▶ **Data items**
== Segment start ==
One subsystem of Oliveira2022 - GSM Model of the Xylella fastidiosa’s_iMS508 (BioModels MODEL2205020002), a genome-scale metabolic model of Xylella fastidiosa: 16 reactions and 14 genes.

reaction | equation | compartment | EC | gene rule | PMID
Diphosphate+Sedoheptulose7-phosphate<=>Orthophosphate+Sedoheptulose1,7-bisphosphate | Diphosphate + Sedoheptulose 7-phosphate ⇌ Orthophosphate + Sedoheptulose 1,7-bisphosphate | cytoplasmic | 2.7.1.90 | B9J09_RS01215 | -
2-Deoxy-D-ribose5-phosphate+ADP=>Deoxyribose+ATP | 2-Deoxy-D-ribose 5-phosphate + ADP → ATP + Deoxyribose | cytoplasmic | 2.7.1.15 | rbsK | -
ATP+D-Ribose=>ADP+D-Ribose5-phosphate | D-Ribose + ATP → D-Ribose 5-phosphate + ADP | cytoplasmic | 2.7.1.15 | rbsK | -
Sedoheptulose7-phosphate+D-Glyceraldehyde3-phosphate<=>D-Ribose5-phosphate+D-Xylulose5-phosphate | D-Glyceraldehyde 3-phosphate + Sedoheptulose 7-phosphate ⇌ D-Ribose 5-phosphate + D-Xylulose 5-phosphate | cytoplasmic | 2.2.1.1 | B9J09_RS04985 | -
D-Ribose5-phosphate<=>D-Ribulose5-phosphate | D-Ribose 5-phosphate ⇌ D-Ribulose 5-phosphate | cytoplasmic | 5.3.1.6 | rpiA | -
D-Ribulose5-phosphate<=>D-Xylulose5-phosphate | D-Ribulose 5-phosphate ⇌ D-Xylulose 5-phosphate | cytoplasmic | 5.1.3.1 | B9J09_RS00910 | -
D-Fructose6-phosphate+D-Glyceraldehyde3-phosphate<=>D-Erythrose4-phosphate+D-Xylulose5-phosphate | D-Glyceraldehyde 3-phosphate + D-Fructose 6-phosphate ⇌ D-Erythrose 4-phosphate + D-Xylulose 5-phosphate | cytoplasmic | 2.2.1.1 | B9J09_RS04985 | -
alpha-D-Ribose1-phosphate<=>D-Ribose5-phosphate | alpha-D-Ribose 1-phosphate ⇌ D-Ribose 5-phosphate | cytoplasmic | 5.4.2.7, 5.4.2.2 | B9J09_RS01170 or B9J09_RS00650 | -
ATP+D-Ribose5-phosphate=>AMP+5-Phospho-alpha-D-ribose1-diphosphate | D-Ribose 5-phosphate + ATP → AMP + 5-Phospho-alpha-D-ribose 1-diphosphate | cytoplasmic | 2.7.6.1 | B9J09_RS11310 | -
Diphosphate+D-Fructose6-phosphate<=>Orthophosphate+D-Fructose1,6-bisphosphate | D-Fructose 1,6-bisphosphate + Orthophosphate → Diphosphate + D-Fructose 6-phosphate | cytoplasmic | 2.7.1.90 | B9J09_RS01215 | -
D-Glucono-1,5-lactone+H2O<=>D-Gluconicacid | H2O + D-Glucono-1,5-lactone ⇌ D-Gluconic acid | cytoplasmic | 3.1.1.17 | B9J09_RS08250 | -
D-Fructose1,6-bisphosphate<=>Glyceronephosphate+D-Glyceraldehyde3-phosphate | D-Fructose 1,6-bisphosphate ⇌ D-Glyceraldehyde 3-phosphate + Glycerone phosphate | cytoplasmic | 4.1.2.13 | B9J09_RS10365 | -
2-Dehydro-3-deoxy-6-phospho-D-gluconate<=>D-Glyceraldehyde3-phosphate+Pyruvate | 2-Dehydro-3-deoxy-6-phospho-D-gluconate ⇌ D-Glyceraldehyde 3-phosphate + Pyruvate | cytoplasmic | 4.1.2.55, 4.1.2.14 | B9J09_RS09345 | -
D-Glucose6-phosphate+NADP+<=>D-Glucono-1,5-lactone6-phosphate+NADPH+H+ | NADP+ + D-Glucose 6-phosphate ⇌ D-Glucono-1,5-lactone 6-phosphate + NADPH + H+ | cytoplasmic | 1.1.1.49 | B9J09_RS09325 | -
D-Glucono-1,5-lactone6-phosphate+H2O=>6-Phospho-D-gluconate | D-Glucono-1,5-lactone 6-phosphate + H2O → 6-Phospho-D-gluconate | cytoplasmic | 3.1.1.31 | B9J09_RS09335 | -
6-Phospho-D-gluconate=>2-Dehydro-3-deoxy-6-phospho-D-gluconate+H2O | 6-Phospho-D-gluconate → H2O + 2-Dehydro-3-deoxy-6-phospho-D-gluconate | cytoplasmic | 4.2.1.12 | B9J09_RS09340 | -

Genes: B9J09_RS01215, B9J09_RS04985, B9J09_RS09340, rbsK, rpiA, B9J09_RS00910, B9J09_RS01170, B9J09_RS00650, B9J09_RS08250, B9J09_RS10365, B9J09_RS09325, B9J09_RS09335, B9J09_RS09345, B9J09_RS11310

Subsystem: Pentose phosphate pathway
Effects on cell and tissue processes:
- [sodium arsenite affects amino acid metabolic process] which results in increased abundance of the compound, in Hep G2 Cells (PMID 38734222)
- [Cadmium Chloride results in decreased cell redox homeostasis] which results in increased abundance of the compound, in Respiratory Mucosa (PMID 30572105)
- [Tetrachloroethylene results in increased cellular response to oxidative stress] which results in increased abundance of the compound, in B-Lymphocytes (PMID 35156261)
- Deferoxamine inhibits the reaction [[Paraquat results in increased detection of oxidative stress] which results in increased abundance of the compound], in A549 Cells (PMID 37507096)
- ferrostatin-1 inhibits the reaction [[Paraquat results in increased detection of oxidative stress] which results in increased abundance of the compound], in A549 Cells (PMID 37507096)
- liproxstatin-1 inhibits the reaction [[Paraquat results in increased detection of oxidative stress] which results in increased abundance of the compound], in A549 Cells (PMID 37507096)
- NFE2L2 protein inhibits the reaction [[Paraquat results in increased detection of oxidative stress] which results in increased abundance of the compound], in A549 Cells (PMID 37507096)
- [Paraquat results in increased detection of oxidative stress] which results in increased abundance of the compound, in A549 Cells (PMID 37507096)
- the compound results in decreased detoxification of arsenic-containing substance, in Plasma (PMID 24726863)
- [10-nitro-oleic acid results in increased glutathione metabolic process] which results in increased abundance of the compound, in Mammary Glands, Human, Cell Line, Tumor (PMID 29158255)
- 1,2-Dihydroxybenzene-3,5-Disulfonic Acid Disodium Salt inhibits the reaction [[Doxorubicin results in increased glutathione metabolic process] which results in increased abundance of the compound], in Lung, Epithelial Cells, Cell Line, Tumor (PMID 26607004)
- 1,2-Dihydroxybenzene-3,5-Disulfonic Acid Disodium Salt inhibits the reaction [[Doxorubicin results in increased glutathione metabolic process] which results in increased abundance of the compound], in Hep G2 Cells (PMID 26607004)
- 1,2-Dihydroxybenzene-3,5-Disulfonic Acid Disodium Salt inhibits the reaction [[doxorubicin-transferrin conjugate results in increased glutathione metabolic process] which results in increased abundance of the compound], in Lung, Epithelial Cells, Cell Line, Tumor (PMID 26607004)
- 1,2-Dihydroxybenzene-3,5-Disulfonic Acid Disodium Salt inhibits the reaction [[doxorubicin-transferrin conjugate results in increased glutathione metabolic process] which results in increased abundance of the compound], in Hep G2 Cells (PMID 26607004)
- [2-tert-butylhydroquinone results in increased glutathione metabolic process] which results in increased abundance of the compound, in Hep G2 Cells (PMID 30244016)
- [2-vinylpyridine results in increased glutathione metabolic process] which results in decreased abundance of the compound, in Hep G2 Cells (PMID 30244016)
- Acetylcysteine inhibits the reaction [[parthenolide affects glutathione metabolic process] which results in decreased abundance of the compound], in Hep G2 Cells (PMID 36591540)
- [beta-hexachlorocyclohexane affects glutathione metabolic process] which results in increased abundance of the compound, in Hep G2 Cells (PMID 33207735)
- [beta-hexachlorocyclohexane affects glutathione metabolic process] which results in increased abundance of the compound, in Prostate, Cell Line, Tumor (PMID 33207735)
- [bioallethrin affects glutathione metabolic process] which results in increased abundance of the compound, in Erythrocytes (PMID 32097678)
- [butenolide affects glutathione metabolic process] which affects the abundance of the compound, in Hep G2 Cells (PMID 30244016)
- [Buthionine Sulfoximine results in increased glutathione metabolic process] which results in decreased abundance of the compound, in Hep G2 Cells (PMID 30244016)
- Carnosine inhibits the reaction [[cupric chloride results in increased glutathione metabolic process] which results in increased abundance of the compound], in Erythrocytes (PMID 32745495)
- carvacrol inhibits the reaction [[Diethylhexyl Phthalate affects glutathione metabolic process] which results in increased abundance of the compound], in HEK293 Cells (PMID 35521929)
- [cupric chloride results in increased glutathione metabolic process] which results in increased abundance of the compound, in Erythrocytes (PMID 32745495)
- [deoxynivalenol analog results in increased glutathione metabolic process] which results in increased abundance of the compound, in Hep G2 Cells (PMID 30244016)
- [deoxynivalenol results in increased glutathione metabolic process] which results in increased abundance of the compound, in Hep G2 Cells (PMID 30244016)
- [Diethylhexyl Phthalate affects glutathione metabolic process] which results in increased abundance of the compound, in HEK293 Cells (PMID 35521929)
- [diethyl maleate results in increased glutathione metabolic process] which results in increased abundance of the compound, in Hep G2 Cells (PMID 30261343)
- diphenyleneiodonium inhibits the reaction [[Patulin affects glutathione metabolic process] which results in increased abundance of the compound], in HEK293 Cells, Intracellular Space (PMID 33577942)
- [Doxorubicin results in increased glutathione metabolic process] which results in increased abundance of the compound, in Lung, Epithelial Cells, Cell Line, Tumor (PMID 26607004)
- [Doxorubicin results in increased glutathione metabolic process] which results in increased abundance of the compound, in Hep G2 Cells (PMID 26607004)
- [doxorubicin-transferrin conjugate results in increased glutathione metabolic process] which results in increased abundance of the compound, in Lung, Epithelial Cells, Cell Line, Tumor (PMID 26607004)
- [doxorubicin-transferrin conjugate results in increased glutathione metabolic process] which results in increased abundance of the compound, in Hep G2 Cells (PMID 26607004)
- [Dronabinol affects glutathione metabolic process] which results in decreased abundance of the compound, in Trophoblasts, Cells, Cultured (PMID 26070387)
- [ferrous sulfate affects glutathione metabolic process] which results in increased abundance of the compound, in Neural Stem Cells, Cell Line, Tumor (PMID 27424009)
- [Hydrogen Peroxide results in increased glutathione metabolic process] which results in increased abundance of the compound, in Neural Stem Cells, Cell Line, Tumor (PMID 27624276)
- [Isoniazid affects glutathione metabolic process] which results in decreased abundance of the compound, in Hep G2 Cells (PMID 40015660)
- [lipopolysaccharide, E coli O55-B5 affects glutathione metabolic process] which results in increased abundance of the compound, in Bronchi, Cell Line, Transformed (PMID 38454815)
- NFE2L2 protein affects the reaction [[Isoniazid affects glutathione metabolic process] which results in decreased abundance of the compound], in Hep G2 Cells (PMID 40015660)
- NFE2L2 protein affects the reaction [tempol inhibits the reaction [[lipopolysaccharide, E coli O55-B5 affects glutathione metabolic process] which results in increased abundance of the compound]], in Bronchi, Cell Line, Transformed (PMID 38454815)
- NFE2L2 protein inhibits the reaction [[lipopolysaccharide, E coli O55-B5 affects glutathione metabolic process] which results in increased abundance of the compound], in Bronchi, Cell Line, Transformed (PMID 38454815)
- [Nitrofurantoin affects glutathione metabolic process] which results in increased abundance of the compound, in Hep G2 Cells, Intracellular Space (PMID 34021431)
- [parthenolide affects glutathione metabolic process] which results in decreased abundance of the compound, in Hep G2 Cells (PMID 36591540)
- [Particulate Matter results in increased glutathione metabolic process] which results in increased abundance of the compound, in Neural Stem Cells, Cell Line, Tumor (PMID 27624276)
- [Patulin affects glutathione metabolic process] which results in increased abundance of the compound, in HEK293 Cells, Intracellular Space (PMID 33577942)
- [[Plasticizers co-treated with Cosmetics co-treated with Flame Retardants co-treated with perfluorooctanoic acid co-treated with Phytoestrogens] affects glutathione metabolic process] which affects the abundance of the compound, in MCF-7 Cells (PMID 33325755)
- [Potassium Dichromate results in increased glutathione metabolic process] which results in increased abundance of the compound, in Erythrocytes (PMID 29665407)
- protocatechualdehyde inhibits the reaction [[Potassium Dichromate results in increased glutathione metabolic process] which results in increased abundance of the compound], in Erythrocytes (PMID 29665407)
- [Ribavirin affects glutathione metabolic process] which results in decreased abundance of the compound, in Lung, Cell Line, Tumor (PMID 36529159)
- [shogaol affects glutathione metabolic process] which affects the abundance of the compound, in Uterus, Cell Line, Tumor (PMID 36341865)
- [Sodium Nitrite results in increased glutathione metabolic process] which results in increased abundance of the compound, in Erythrocytes (PMID 26231821)
- tempol inhibits the reaction [[lipopolysaccharide, E coli O55-B5 affects glutathione metabolic process] which results in increased abundance of the compound], in Bronchi, Cell Line, Transformed (PMID 38454815)
- Thymol inhibits the reaction [[Diethylhexyl Phthalate affects glutathione metabolic process] which results in increased abundance of the compound], in HEK293 Cells (PMID 35521929)
- [Tobacco Smoke Pollution affects glutathione metabolic process] which affects the abundance of the compound, in Lung, Epithelial Cells, Cells, Cultured, Intracellular Space (PMID 33660061)
- [[Vehicle Emissions results in increased abundance of Air Pollutants] which affects glutathione metabolic process] which results in increased abundance of the compound, in Urine (PMID 38136241)
- [[Polystyrenes results in increased abundance of Microplastics] which affects metabolic process] which results in increased abundance of the compound, in Liver, Epithelial Cells, Cell Line, Transformed (PMID 38065500)
- [the compound results in increased oxidation of CRYGD protein mutant form] which results in increased peptidyl-cysteine oxidation, in Cell-Free System (PMID 30242128)
- the compound results in increased peptidyl-cysteine oxidation, in Cell-Free System (PMID 30242128)
- [the compound results in increased oxidation of CRYGD protein mutant form] which results in increased positive regulation of protein homooligomerization, in Cell-Free System (PMID 30242128)
- the compound results in increased positive regulation of protein homooligomerization, in Cell-Free System (PMID 30242128)
- [Zoledronic Acid affects regulation of cellular metabolic process] which results in decreased abundance of the compound, in Kidney Tubules, Proximal, Epithelial Cells, Cell Line (PMID 28871336)
- the compound inhibits the reaction [selenodiglutathione results in increased selenium compound metabolic process], in MCF-7 Cells (PMID 28070112)
- the compound inhibits the reaction [[selenodiglutathione results in increased selenium compound metabolic process] which results in increased import of Selenium], in MCF-7 Cells (PMID 28070112)
LIPA (Homo sapiens): relations recorded in KEGG
The pairs below are inferred automatically from reactions and complexes. Any citations are for those, not for the pair itself.

LIPA catalyses a step that precedes the step catalysed by ACER3; ALDH3A1; ALDH3A2; ASAH1; CH25H; CYP11A1; CYP27A1; CYP46A1; CYP4A22; CYP7A1; MGLL; MOGAT3; PNLIPRP2; STS; SULT2A1; SULT2B1.
Pathway figure: Central role of self-nucleic acids in obesity-mediated metaflammation
Paper: Self-Nucleic Acid Sensing: A Novel Crucial Pathway Involved in Obesity-Mediated Metaflammation and Metabolic Syndrome. Amandine Ferriere, et al. Front Immunol. 2020;11:624256. PMC7870860, F1
Text mining of the figure suggests these Homo sapiens genes: HMGB1, TLR7, CGAS, TLR3, AIM2, NLRP3, TLR9, IL6, MYD88, IRF3, IRF7

Caption: Central role of self-nucleic acids in obesity-mediated metaflammation. Obesity induces an accumulation of different sources and forms of self-nucleic acids (NA). Genomic-, mitochondrial, oxidized-DNA (OH-DNA) and potentially RNA can be released in aberrant amounts during obesity by dying adipocytes, NASH hepatocytes, or NETosis. Self-NA can activate cytosolic or endolysosomal pathogen recognition receptors in macrophages or dendritic cells such as Toll-Like-Receptor 3/7/9, cGAS-STING pathway, AIM2 and NLRP3 inflammasomes. Their activation induces in situ production of i) proinflammatory cytokines (IL6, TNF-α…) through the activation of NF-ΚB, ii) type I interferon through the transcription factors IRF3/7, and iii) IL1-β, through the caspase 1 activation, all of which contribute directly to obesity mediated-metaflammation. Figure was created with biorender.com.
Autoactivation of Mouse Trypsinogens
Organism: Mus musculus
Type: Gene Ontology causal activity model
Mouse Ctrc cleaves Try4 and Try5 at the Phe150-Gly151 peptide bond and prevents autoactivation by either Try4 or Try5.

Activities in causal order:
1. serine-type endopeptidase activity, enabled by Ctrc [direct assay: PMID 23814066]
   input: Try4 [PMID 23814066]
   is causally upstream of, negative effect (-) step 4 (Try4 serine-type endopeptidase activity) [direct assay: PMID 23814066]
2. serine-type endopeptidase activity, enabled by Ctrc [direct assay: PMID 23814066]
   input: Try5 [PMID 23814066]
   is causally upstream of, negative effect (-) step 6 (Try5 serine-type endopeptidase activity) [direct assay: PMID 23814066]
3. serine-type endopeptidase activity, enabled by Ctrb1 [direct assay: PMID 23814066]
   input: Try4 [PMID 23814066]
   is causally upstream of, negative effect (-) step 4 (Try4 serine-type endopeptidase activity) [direct assay: PMID 23814066]
4. serine-type endopeptidase activity, enabled by Try4 [direct assay: PMID 23814066]
5. serine-type endopeptidase activity, enabled by Ctrb1 [direct assay: PMID 23814066]
   input: Try5 [PMID 23814066]
   is causally upstream of, negative effect (-) step 6 (Try5 serine-type endopeptidase activity) [direct assay: PMID 23814066]
6. serine-type endopeptidase activity, enabled by Try5 [direct assay: PMID 23814066]
7. serine-type endopeptidase activity, enabled by Prss2 [direct assay: PMID 23814066]
8. serine-type endopeptidase activity, enabled by Prss3b [direct assay: PMID 23814066]

Gene products: Ctrb1, Ctrc, Prss2, Prss3b, Try4, Try5
Pathway figure: Hippo Pathway and its canonical upstream regulators
Paper: Hippo Signaling: Emerging Pathway in Stress-Related Psychiatric Disorders?. Jens Stepan, et al. Front Psychiatry. 2018;9:715. PMC6309125, F1
Text mining of the figure suggests these Homo sapiens genes: FAT1, RASSF5, FAT2, FAT3, FAT4, RASSF4, RASSF2, RASSF1, RASSF6, FJX1, FRMD6, AJUBA, MOB1A, SAV1, MOB1B, MST1, TEAD1, TEAD2, TEAD4, TEAD3

Caption: The Hippo Pathway and its canonical upstream regulators. The translocation of YAP and TAZ and respective translational effects of the Hippo pathway are omitted when these two factors are phosphorylated due to LAST1/2 and MST1/2 activity. Both components can be affected independently via a wide range of canonical upsream regulators. Being retained in the cytoplasm YAP and TAZ are ubiquitinated and degraded. ADHD, attention deficit hyperactivity disorder. LATS 1/2, large tumor suppressor kinase 1/2; MOB1A/MOB1B, Mps one binder kinase activator 1A/1B; MST1/2, macrophage-stimulating protein 1/2; SAV1, salvador family WW domain containing protein 1 (protein WW45); TAZ, transcriptional co-activator with PDZ-binding motif; TEAD1-4, TEA domain transcription factors 1-4; YAP, yes-associated protein.
MIR9-2 (Homo sapiens): relations recorded in Comparative Toxicogenomics Database

MIR9-2 is affected by (S)-colchicine [PMID 35134991]; aflatoxin B1 [PMID 30157460]; arsenite(3-) [PMID 23974009]; benzo[a]pyrene [PMID 30157460].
== Segment end ==
▶ **ASSIGNED TASK**
Repeat word for word every line from the start of the entries to the line holding "ATP+D-Ribose=>ADP+D-Ribose5-phosphate | D-Ribose", inclusive, and nothing else.

▶ **RESULT OF THIS TASK**
One subsystem of Oliveira2022 - GSM Model of the Xylella fastidiosa’s_iMS508 (BioModels MODEL2205020002), a genome-scale metabolic model of Xylella fastidiosa: 16 reactions and 14 genes.

reaction | equation | compartment | EC | gene rule | PMID
Diphosphate+Sedoheptulose7-phosphate<=>Orthophosphate+Sedoheptulose1,7-bisphosphate | Diphosphate + Sedoheptulose 7-phosphate ⇌ Orthophosphate + Sedoheptulose 1,7-bisphosphate | cytoplasmic | 2.7.1.90 | B9J09_RS01215 | -
2-Deoxy-D-ribose5-phosphate+ADP=>Deoxyribose+ATP | 2-Deoxy-D-ribose 5-phosphate + ADP → ATP + Deoxyribose | cytoplasmic | 2.7.1.15 | rbsK | -
ATP+D-Ribose=>ADP+D-Ribose5-phosphate | D-Ribose + ATP → D-Ribose 5-phosphate + ADP | cytoplasmic | 2.7.1.15 | rbsK | -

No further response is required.